* **Task description**: Whenever the string "phosphatase" turns up in a line of the data below, copy that line.

* **Information**:
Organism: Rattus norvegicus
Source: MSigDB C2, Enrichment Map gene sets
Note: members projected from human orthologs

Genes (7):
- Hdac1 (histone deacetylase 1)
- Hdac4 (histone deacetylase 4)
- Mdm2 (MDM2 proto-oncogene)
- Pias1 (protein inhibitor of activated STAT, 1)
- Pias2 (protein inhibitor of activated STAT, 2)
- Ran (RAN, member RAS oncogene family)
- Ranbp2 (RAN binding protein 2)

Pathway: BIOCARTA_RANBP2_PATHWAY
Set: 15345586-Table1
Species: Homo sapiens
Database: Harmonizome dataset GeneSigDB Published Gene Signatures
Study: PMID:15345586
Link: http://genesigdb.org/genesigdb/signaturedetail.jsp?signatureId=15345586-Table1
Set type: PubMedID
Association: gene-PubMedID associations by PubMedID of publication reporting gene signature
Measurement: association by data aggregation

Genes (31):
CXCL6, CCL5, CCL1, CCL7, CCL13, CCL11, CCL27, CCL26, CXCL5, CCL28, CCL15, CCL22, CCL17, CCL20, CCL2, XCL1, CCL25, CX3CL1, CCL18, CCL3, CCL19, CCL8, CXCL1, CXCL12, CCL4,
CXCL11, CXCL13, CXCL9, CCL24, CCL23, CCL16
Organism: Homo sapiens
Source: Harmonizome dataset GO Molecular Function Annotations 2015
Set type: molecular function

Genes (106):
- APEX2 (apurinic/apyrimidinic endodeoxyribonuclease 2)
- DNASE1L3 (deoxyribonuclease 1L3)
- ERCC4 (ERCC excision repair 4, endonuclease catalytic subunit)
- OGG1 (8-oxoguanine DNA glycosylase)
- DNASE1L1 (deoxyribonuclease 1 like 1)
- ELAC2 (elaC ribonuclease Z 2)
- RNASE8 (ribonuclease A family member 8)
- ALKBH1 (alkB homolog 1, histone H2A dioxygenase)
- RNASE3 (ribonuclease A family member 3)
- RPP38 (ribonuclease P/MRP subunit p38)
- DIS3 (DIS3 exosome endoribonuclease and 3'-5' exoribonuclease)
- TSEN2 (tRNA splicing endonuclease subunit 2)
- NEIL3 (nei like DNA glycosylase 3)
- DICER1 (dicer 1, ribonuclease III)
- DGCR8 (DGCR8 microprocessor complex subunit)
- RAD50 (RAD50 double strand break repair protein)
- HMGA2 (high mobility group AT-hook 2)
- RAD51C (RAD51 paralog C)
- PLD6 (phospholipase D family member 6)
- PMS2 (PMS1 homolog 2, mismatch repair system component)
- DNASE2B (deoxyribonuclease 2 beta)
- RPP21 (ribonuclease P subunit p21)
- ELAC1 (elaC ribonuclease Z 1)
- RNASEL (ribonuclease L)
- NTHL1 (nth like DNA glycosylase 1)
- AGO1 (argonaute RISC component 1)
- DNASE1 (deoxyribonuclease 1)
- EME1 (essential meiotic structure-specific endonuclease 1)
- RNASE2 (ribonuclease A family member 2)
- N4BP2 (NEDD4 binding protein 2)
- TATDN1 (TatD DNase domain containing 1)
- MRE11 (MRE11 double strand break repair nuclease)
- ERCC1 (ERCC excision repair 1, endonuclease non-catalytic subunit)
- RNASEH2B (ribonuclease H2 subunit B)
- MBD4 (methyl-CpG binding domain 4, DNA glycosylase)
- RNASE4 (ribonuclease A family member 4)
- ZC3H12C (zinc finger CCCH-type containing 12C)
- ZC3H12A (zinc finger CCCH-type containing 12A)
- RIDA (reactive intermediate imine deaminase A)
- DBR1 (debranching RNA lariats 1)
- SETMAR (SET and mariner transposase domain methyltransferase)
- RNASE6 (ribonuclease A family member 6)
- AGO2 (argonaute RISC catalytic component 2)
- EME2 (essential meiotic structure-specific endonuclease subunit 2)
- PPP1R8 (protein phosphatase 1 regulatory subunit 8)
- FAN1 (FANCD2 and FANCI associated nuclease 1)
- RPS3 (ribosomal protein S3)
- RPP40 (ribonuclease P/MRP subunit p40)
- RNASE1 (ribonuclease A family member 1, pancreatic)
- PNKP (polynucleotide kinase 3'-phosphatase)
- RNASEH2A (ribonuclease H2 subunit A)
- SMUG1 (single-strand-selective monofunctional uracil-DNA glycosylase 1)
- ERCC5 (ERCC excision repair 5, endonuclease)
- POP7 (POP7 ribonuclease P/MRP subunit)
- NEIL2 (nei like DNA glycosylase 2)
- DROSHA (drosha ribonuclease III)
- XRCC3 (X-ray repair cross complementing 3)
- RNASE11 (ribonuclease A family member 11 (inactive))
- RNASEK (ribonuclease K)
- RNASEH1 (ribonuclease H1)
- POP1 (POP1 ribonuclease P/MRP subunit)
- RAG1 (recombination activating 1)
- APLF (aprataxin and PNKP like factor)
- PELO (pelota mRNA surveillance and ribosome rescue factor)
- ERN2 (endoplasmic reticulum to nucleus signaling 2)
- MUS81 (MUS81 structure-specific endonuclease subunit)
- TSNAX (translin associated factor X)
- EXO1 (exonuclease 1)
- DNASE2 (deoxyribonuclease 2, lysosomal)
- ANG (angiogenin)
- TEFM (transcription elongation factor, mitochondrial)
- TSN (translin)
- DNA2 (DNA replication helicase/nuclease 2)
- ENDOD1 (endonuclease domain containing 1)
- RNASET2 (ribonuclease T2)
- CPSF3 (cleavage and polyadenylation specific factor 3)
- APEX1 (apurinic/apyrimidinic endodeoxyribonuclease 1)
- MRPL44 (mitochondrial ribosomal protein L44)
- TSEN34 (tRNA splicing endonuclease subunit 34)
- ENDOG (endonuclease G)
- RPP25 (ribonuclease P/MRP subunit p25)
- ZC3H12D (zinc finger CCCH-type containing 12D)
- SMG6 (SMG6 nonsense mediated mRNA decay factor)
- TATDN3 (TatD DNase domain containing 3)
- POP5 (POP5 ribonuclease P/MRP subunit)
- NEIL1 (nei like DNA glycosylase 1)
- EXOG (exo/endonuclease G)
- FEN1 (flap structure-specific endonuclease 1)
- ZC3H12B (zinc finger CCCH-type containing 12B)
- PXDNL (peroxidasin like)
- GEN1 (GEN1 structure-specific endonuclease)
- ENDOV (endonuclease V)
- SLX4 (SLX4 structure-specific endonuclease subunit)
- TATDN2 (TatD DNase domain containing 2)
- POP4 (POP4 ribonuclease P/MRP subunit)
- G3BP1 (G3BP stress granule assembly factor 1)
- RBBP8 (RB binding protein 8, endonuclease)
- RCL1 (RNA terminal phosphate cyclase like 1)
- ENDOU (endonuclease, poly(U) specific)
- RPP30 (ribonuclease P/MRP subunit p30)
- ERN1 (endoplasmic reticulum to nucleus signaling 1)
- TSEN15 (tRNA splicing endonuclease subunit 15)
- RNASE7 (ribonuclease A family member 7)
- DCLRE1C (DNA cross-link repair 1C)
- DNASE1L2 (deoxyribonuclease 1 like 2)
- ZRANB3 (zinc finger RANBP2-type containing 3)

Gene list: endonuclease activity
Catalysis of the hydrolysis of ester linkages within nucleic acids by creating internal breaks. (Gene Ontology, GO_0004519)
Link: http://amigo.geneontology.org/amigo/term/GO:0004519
==
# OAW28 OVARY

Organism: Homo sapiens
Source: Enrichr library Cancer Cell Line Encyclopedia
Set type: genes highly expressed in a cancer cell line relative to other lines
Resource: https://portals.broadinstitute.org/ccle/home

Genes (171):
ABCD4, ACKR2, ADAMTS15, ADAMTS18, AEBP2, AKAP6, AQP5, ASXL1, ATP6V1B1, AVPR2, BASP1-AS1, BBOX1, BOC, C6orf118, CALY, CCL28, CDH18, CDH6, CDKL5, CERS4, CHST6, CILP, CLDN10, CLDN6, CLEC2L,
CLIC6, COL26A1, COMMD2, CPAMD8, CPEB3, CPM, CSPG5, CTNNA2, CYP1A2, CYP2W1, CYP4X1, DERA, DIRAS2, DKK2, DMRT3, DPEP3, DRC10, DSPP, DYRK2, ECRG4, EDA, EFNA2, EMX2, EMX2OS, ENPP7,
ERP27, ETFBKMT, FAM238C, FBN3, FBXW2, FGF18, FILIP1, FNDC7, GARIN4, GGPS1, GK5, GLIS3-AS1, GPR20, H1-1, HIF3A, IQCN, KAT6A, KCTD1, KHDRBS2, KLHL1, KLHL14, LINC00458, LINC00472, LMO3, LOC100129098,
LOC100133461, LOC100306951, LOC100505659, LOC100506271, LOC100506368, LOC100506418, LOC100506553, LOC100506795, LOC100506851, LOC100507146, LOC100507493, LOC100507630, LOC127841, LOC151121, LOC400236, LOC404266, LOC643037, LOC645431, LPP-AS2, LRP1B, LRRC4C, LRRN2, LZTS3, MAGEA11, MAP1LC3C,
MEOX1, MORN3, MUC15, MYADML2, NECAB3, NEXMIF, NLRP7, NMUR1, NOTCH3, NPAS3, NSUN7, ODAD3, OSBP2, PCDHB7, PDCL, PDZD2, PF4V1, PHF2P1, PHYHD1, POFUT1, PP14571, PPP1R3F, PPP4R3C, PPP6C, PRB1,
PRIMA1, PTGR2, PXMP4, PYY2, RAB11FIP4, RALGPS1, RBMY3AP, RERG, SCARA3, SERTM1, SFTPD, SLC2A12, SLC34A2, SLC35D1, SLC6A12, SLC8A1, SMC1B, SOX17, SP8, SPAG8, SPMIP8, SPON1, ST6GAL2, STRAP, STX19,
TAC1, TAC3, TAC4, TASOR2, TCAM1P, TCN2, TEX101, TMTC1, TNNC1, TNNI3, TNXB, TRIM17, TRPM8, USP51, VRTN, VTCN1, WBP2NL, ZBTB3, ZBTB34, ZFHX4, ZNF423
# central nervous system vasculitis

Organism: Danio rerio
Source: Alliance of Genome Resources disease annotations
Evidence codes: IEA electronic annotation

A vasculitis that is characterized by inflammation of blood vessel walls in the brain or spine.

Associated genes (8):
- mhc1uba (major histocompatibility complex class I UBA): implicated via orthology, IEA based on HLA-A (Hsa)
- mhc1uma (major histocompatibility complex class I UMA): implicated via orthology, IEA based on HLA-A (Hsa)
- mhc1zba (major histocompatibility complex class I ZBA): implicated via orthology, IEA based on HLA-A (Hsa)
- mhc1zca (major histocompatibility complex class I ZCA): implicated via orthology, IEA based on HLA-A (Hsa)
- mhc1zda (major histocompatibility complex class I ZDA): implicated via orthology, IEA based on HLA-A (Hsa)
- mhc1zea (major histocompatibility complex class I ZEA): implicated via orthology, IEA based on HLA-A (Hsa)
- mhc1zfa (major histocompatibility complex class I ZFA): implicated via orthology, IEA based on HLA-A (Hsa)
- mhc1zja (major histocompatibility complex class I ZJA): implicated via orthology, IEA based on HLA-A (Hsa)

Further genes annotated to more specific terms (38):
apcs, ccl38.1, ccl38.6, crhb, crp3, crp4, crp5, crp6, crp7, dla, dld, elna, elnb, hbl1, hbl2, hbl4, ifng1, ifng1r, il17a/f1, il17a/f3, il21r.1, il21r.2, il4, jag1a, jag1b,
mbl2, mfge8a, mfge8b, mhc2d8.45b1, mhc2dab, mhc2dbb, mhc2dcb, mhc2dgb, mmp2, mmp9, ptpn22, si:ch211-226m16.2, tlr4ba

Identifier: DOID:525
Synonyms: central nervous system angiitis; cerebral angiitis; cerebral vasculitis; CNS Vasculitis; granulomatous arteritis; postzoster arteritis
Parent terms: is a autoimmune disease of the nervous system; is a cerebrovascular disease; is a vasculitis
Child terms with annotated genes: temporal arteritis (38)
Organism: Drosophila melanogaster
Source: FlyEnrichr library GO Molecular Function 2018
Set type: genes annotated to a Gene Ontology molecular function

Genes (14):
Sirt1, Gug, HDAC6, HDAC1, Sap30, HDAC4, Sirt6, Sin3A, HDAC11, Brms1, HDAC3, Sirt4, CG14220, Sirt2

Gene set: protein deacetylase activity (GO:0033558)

* **Response**:
- PPP1R8 (protein phosphatase 1 regulatory subunit 8)
- PNKP (polynucleotide kinase 3'-phosphatase)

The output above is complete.